I abandoned my ruined cup of tea. One of the promises of AA is that providing we practise its principles in all our affairs, problems that once baffled us will fall away, and I felt a great deal better knowing that old Pigrooter had been removed as a threat.

I drove home with the plan for an extended trip around Australia becoming clearer in my mind. After Jacinta detoxed we could even fly from Darwin up north to parts of Asia, I was thinking. It would give me a break and time to write postcards to Iona. I had more than enough money now to do a few things I’d always wanted.


A week later, Jacinta, Charlie, Greg and I knocked on the door of the rectory at Springbrook and the vicar’s wife came to the door. I’d rung the day before, asking permission for what we wanted to do.

Mrs Bailey showed us around to the back again, past the low stone wall with the clematis that Charlie and I had encountered on our first visit here. Tall mountain eucalypts stood straight and slim at the end of the garden. Even the butcherbird remembered us, and his dying fall of rich notes pierced the air.

I’d bought a Peace rose and even though November wasn’t the ideal time to plant it, I wanted to do this for Rosie. I couldn’t bring myself to do it anywhere near our old home, because that was the place she’d had to flee. Just as my own daughter had done years later and Claire a generation before.

I didn’t want to plant it at La Perouse, because I knew that was only a transit home for me. I wanted to bring Rosie back from the men who’d killed her, and also celebrate my Jacinta’s home-coming, and planting this rose where Rosie had smiled in the photograph in the rectory’s peaceful garden, golden with sunshine and bees, seemed a good way to do it.

‘I want to put it there,’ I said, pointing to the wrought-iron grille just visible in the stonework some metres behind the sundial. ‘Just near where she’s standing in the photograph.’

Greg was standing up close to the dial, muttering his calculations of the seasonal corrections, trying to work out the time told by the pointer in the centre. ‘It’s reasonably accurate,’ he said, comparing the shadow on the dial to his wristwatch, ‘give or take quarter of an hour.’

Jacinta joined her brother, walking round the stone pedestal, following the inscription written around the sundial’s face.
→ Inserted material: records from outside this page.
Glycerol transport via diffusion (extracellular to periplasm) | Glycerol [extracellular space] ⇌ Glycerol [periplasm] | several | - | WP_091352367.1 or WP_091354993.1 or WP_091360633.1 | -
Glycine transport via diffusion (extracellular to periplasm) | Glycine [extracellular space] ⇌ Glycine [periplasm] | several | - | WP_091352367.1 or WP_091355088.1 | -
Glutathione transport via diffusion (extracellular to periplasm) | Reduced glutathione [extracellular space] ⇌ Reduced glutathione [periplasm] | several | - | WP_091352367.1 | -
Hydrogen peroxide transport via diffusion (external) | Hydrogen peroxide [extracellular space] ⇌ Hydrogen peroxide [periplasm] | several | - | WP_091352367.1 | -
H2O transport via diffusion (extracellular to periplasm) | H2O [extracellular space] ⇌ H2O [periplasm] | several | - | WP_091352367.1 or WP_091354993.1 or WP_091359832.1 or WP_091360633.1 or spontaneous | -
H2s transport via diffusion (extracellular to periplasm) | Hydrogen sulfide [extracellular space] ⇌ Hydrogen sulfide [periplasm] | several | - | WP_091352367.1 | -
Hydrogen transport via diffusion (extracellular to periplasm) | H2 [extracellular space] ⇌ H2 [periplasm] | several | - | WP_091352367.1 or WP_091354993.1 or WP_091360633.1 | -
3-hydroxycinnamic acid transport via diffusion (extracellular to periplasm) | 3-hydroxycinnamic acid [extracellular space] ⇌ 3-hydroxycinnamic acid [periplasm] | several | - | WP_091352367.1 | -
L-histidine transport via diffusion (extracellular to periplasm) | L-Histidine [extracellular space] ⇌ L-Histidine [periplasm] | several | - | WP_091352367.1 | -
L-homoserine transport via diffusion (extracellular to periplasm) | L-Homoserine [extracellular space] ⇌ L-Homoserine [periplasm] | several | - | WP_091352367.1 | -
3-(3-hydroxyphenyl)propionate transport via diffusion (extracellular to periplasm) | 3-(3-hydroxy-phenyl)propionate [extracellular space] ⇌ 3-(3-hydroxy-phenyl)propionate [periplasm] | several | - | WP_091352367.1 | -
Proton transport via diffusion (extracellular to periplasm) | H+ [extracellular space] ⇌ H+ [periplasm] | several | - | WP_091352367.1 or WP_091354993.1 or WP_091360633.1 | -
Hexanoate transport via diffusion (extracellular to periplasm) | Hexanoate (n-C6:0) [extracellular space] ⇌ Hexanoate (n-C6:0) [periplasm] | several | - | WP_091352367.1 | -
Hypoxanthine transport via diffusion (extracellular to periplasm) | Hypoxanthine [extracellular space] ⇌ Hypoxanthine [periplasm] | several | - | WP_091352367.1 or WP_091354993.1 or WP_091360633.1 | -
L-isoleucine transport via diffusion (extracellular to periplasm) | L-Isoleucine [extracellular space] ⇌ L-Isoleucine [periplasm] | several | - | WP_091352367.1 or WP_091354993.1 or WP_091360633.1 | -
Indole transport via diffusion (extracellular to periplasm) | Indole [extracellular space] ⇌ Indole [periplasm] | several | - | WP_091352367.1 | -
Inositol transport via diffusion (extracellular to periplasm) | Myo-Inositol [extracellular space] ⇌ Myo-Inositol [periplasm] | several | - | WP_091352367.1 | -
Isethionate transport via diffusion (extracellular to periplasm) | Isethionic acid [extracellular space] ⇌ Isethionic acid [periplasm] | several | - | WP_091352367.1 or WP_091354993.1 or WP_091360633.1 | -
Potassium transport via diffusion (extracellular to periplasm) | Potassium [extracellular space] ⇌ Potassium [periplasm] | several | - | WP_091352367.1 or WP_091354993.1 or WP_091360633.1 | -
Lactose transport via diffusion (extracellular to periplasm) | Lactose [extracellular space] ⇌ Lactose [periplasm] | several | - | WP_091352367.1 | -
L-leucine transport via diffusion (extracellular to periplasm) | L-Leucine [extracellular space] ⇌ L-Leucine [periplasm] | several | - | WP_091352367.1 or WP_091354993.1 or WP_091360633.1 | -
L-lysine transport via diffusion (extracellular to periplasm) | L-Lysine [extracellular space] ⇌ L-Lysine [periplasm] | several | - | WP_091352367.1 or WP_091354993.1 or WP_091360633.1 | -
D-Malate transport via diffusion (extracellular to periplasm) | D-Malate [extracellular space] ⇌ D-Malate [periplasm] | several | - | WP_091352367.1 | -
Malate transport via diffusion (extracellular to periplasm) | L-Malate [extracellular space] ⇌ L-Malate [periplasm] | several | - | WP_091352367.1 | -
Methanol transport via diffusion (extracellular to periplasm) | Methanol [extracellular space] ⇌ Methanol [periplasm] | several | - | WP_091352367.1 or WP_091354993.1 or WP_091360633.1 | -
Magnesium (Mg+2) transport via diffusion (extracellular to periplasm) | Magnesium [extracellular space] ⇌ Magnesium [periplasm] | several | - | WP_091352367.1 or WP_091354993.1 or WP_091360633.1 | -
Minocycline transport via diffusion (extracellular to periplasm) | Minocycline [extracellular space] ⇌ Minocycline [periplasm] | several | - | WP_091352367.1 | -
Manganese (Mn+2) transport via diffusion (extracellular to periplasm) | Mn2+ [extracellular space] ⇌ Mn2+ [periplasm] | several | - | WP_091352367.1 or WP_091354993.1 or WP_091360633.1 | -
Molybdate transport via diffusion (extracellular to periplasm) | Molybdate [extracellular space] ⇌ Molybdate [periplasm] | several | - | WP_091352367.1 or WP_091354993.1 or WP_091360633.1 | -
Methanesulfonate transport via diffusion (extracellular to periplasm) | Methanesulfonate [extracellular space] ⇌ Methanesulfonate [periplasm] | several | - | WP_091352367.1 or WP_091354993.1 or WP_091360633.1 | -
Nitrious oxide transport via diffusion (extracellular to periplasm) | Nitrous oxide [extracellular space] ⇌ Nitrous oxide [periplasm] | several | - | WP_091352367.1 | -
Nicotinic acid transport via diffusion (extracellular to periplasm) | Nicotinate [extracellular space] ⇌ Nicotinate [periplasm] | several | - | WP_091352367.1 | -
Sodium transport via diffusion (extracellular to periplasm) | Sodium [extracellular space] ⇌ Sodium [periplasm] | several | - | WP_091352367.1 or WP_091354993.1 or WP_091360633.1 | -
Ammonia transport via diffusion (extracellular to periplasm) | Ammonium [extracellular space] ⇌ Ammonium [periplasm] | several | - | WP_091352367.1 or WP_091354993.1 or WP_091360633.1 or spontaneous | -
Nickel transport via diffusion (extracellular to periplasm) | Nickel [extracellular space] ⇌ Nickel [periplasm] | several | - | WP_091352367.1 or WP_091354993.1 or WP_091360633.1 | -
NMN transport via diffusion (extracellular to periplasm) | NMN [extracellular space] ⇌ NMN [periplasm] | several | - | WP_091352367.1 | -
Nitrite transport via diffusion (extracellular to periplasm) | Nitrite [extracellular space] ⇌ Nitrite [periplasm] | several | - | WP_091352367.1 or WP_091354993.1 or WP_091360633.1 | -
Nitrate transport via diffusion (extracellular to periplasm) | Nitrate [extracellular space] ⇌ Nitrate [periplasm] | several | - | WP_091352367.1 or WP_091354993.1 or WP_091360633.1 | -
Nitric oxide transport via diffusion (extracellular to periplasm) | Nitric oxide [extracellular space] ⇌ Nitric oxide [periplasm] | several | - | WP_091352367.1 | -
Oxygen transport via diffusion (extracellular to periplasm) | O2 [extracellular space] ⇌ O2 [periplasm] | several | - | WP_091352367.1 | -
Octanoate transport via diffusion (extracellular to periplasm) | Octanoate (n-C8:0) [extracellular space] ⇌ Octanoate (n-C8:0) [periplasm] | several | - | WP_091352367.1 | -
Ornithine transport via diffusion (extracellular to periplasm) | Ornithine [extracellular space] ⇌ Ornithine [periplasm] | several | - | WP_091352367.1 | -
Phenethylacetaldehyde transport via diffusion (extracellular to periplasm) | Phenylacetaldehyde [extracellular space] ⇌ Phenylacetaldehyde [periplasm] | several | - | WP_091352367.1 | -
L-phenylalanine transport via diffusion (extracellular to periplasm) | L-Phenylalanine [extracellular space] ⇌ L-Phenylalanine [periplasm] | several | - | WP_091352367.1 | -
Phosphate transport via diffusion (extracellular to periplasm) | Phosphate [extracellular space] ⇌ Phosphate [periplasm] | several | - | WP_091352367.1 or WP_091354993.1 or WP_091360633.1 | -
Propionate transport via diffusion | Propionate (n-C3:0) [extracellular space] ⇌ Propionate (n-C3:0) [periplasm] | several | - | WP_091352367.1 or WP_091354993.1 or WP_091360633.1 | -
3-phenylpropionate transport via diffusion (extracellular to periplasm) | Phenylpropanoate [extracellular space] ⇌ Phenylpropanoate [periplasm] | several | - | WP_091352367.1 | -
L-Prolinylglycine transport via diffusion (extracellular to periplasm) | L-Prolinylglycine [extracellular space] ⇌ L-Prolinylglycine [periplasm] | several | - | WP_091352367.1 | -
L-proline transport via diffusion (extracellular to periplasm) | L-Proline [extracellular space] ⇌ L-Proline [periplasm] | several | - | WP_091352367.1 | -
Putrescine transport via diffusion (extracellular to periplasm) | Putrescine [extracellular space] ⇌ Putrescine [periplasm] | several | - | WP_091352367.1 | -
Pyridoxamine transport via diffusion (extracellular) | Pyridoxamine [extracellular space] ⇌ Pyridoxamine [periplasm] | several | - | WP_091352367.1 | -
Pyridoxine transport via diffusion (extracellular) | Pyridoxine [extracellular space] ⇌ Pyridoxine [periplasm] | several | - | WP_091352367.1 | -
Pyruvate transport via diffusion (extracellular to periplasm) | Pyruvate [extracellular space] ⇌ Pyruvate [periplasm] | several | - | WP_091352367.1 or WP_091354993.1 or WP_091360633.1 | -
Quinate transport via diffusion (extracellular to periplasm) | Quinate [extracellular space] ⇌ Quinate [periplasm] | several | - | WP_091352367.1 | -
L-serine transport via diffusion (extracellular to periplasm) | L-Serine [extracellular space] ⇌ L-Serine [periplasm] | several | - | WP_091352367.1 | -
Sulfite transport via diffusion (extracellular to periplasm) | Sulfite [extracellular space] ⇌ Sulfite [periplasm] | several | - | WP_091352367.1 or WP_091354993.1 or WP_091360633.1 | -
Sulfate transport via diffusion (extracellular to periplasm) | Sulfate [extracellular space] ⇌ Sulfate [periplasm] | several | - | WP_091352367.1 or WP_091354993.1 or WP_091360633.1 | -
Spermidine transport via diffusion (extracellular to periplasm) | Spermidine [extracellular space] ⇌ Spermidine [periplasm] | several | - | WP_091352367.1 | -
Succinate transport via diffusion (extracellular to periplasm) | Succinate [extracellular space] ⇌ Succinate [periplasm] | several | - | WP_091352367.1 | -
Sucrose transport transport via diffusion (extracellular to periplasm) | Sucrose [extracellular space] ⇌ Sucrose [periplasm] | several | - | WP_091352367.1 | -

I will keep account of time until you are out of time,
’ Jacinta read out.

‘About here?’ Charlie asked, putting the rose down near the grille and looking back at me.

‘Maybe a little closer to the wall,’ I said. ‘That way it’s protected from the wind.’ Roses are pretty tough but they give more if they’re happy about their position and wind is always a problem for growing things. A whirlwind of the Lord, I thought briefly, reminded again. Then the words my daughter had just read out from the sundial floated into my consciousness. ‘Read that again, Jass,’ I asked as Charlie repositioned the rose bush. ‘Read out those words again?’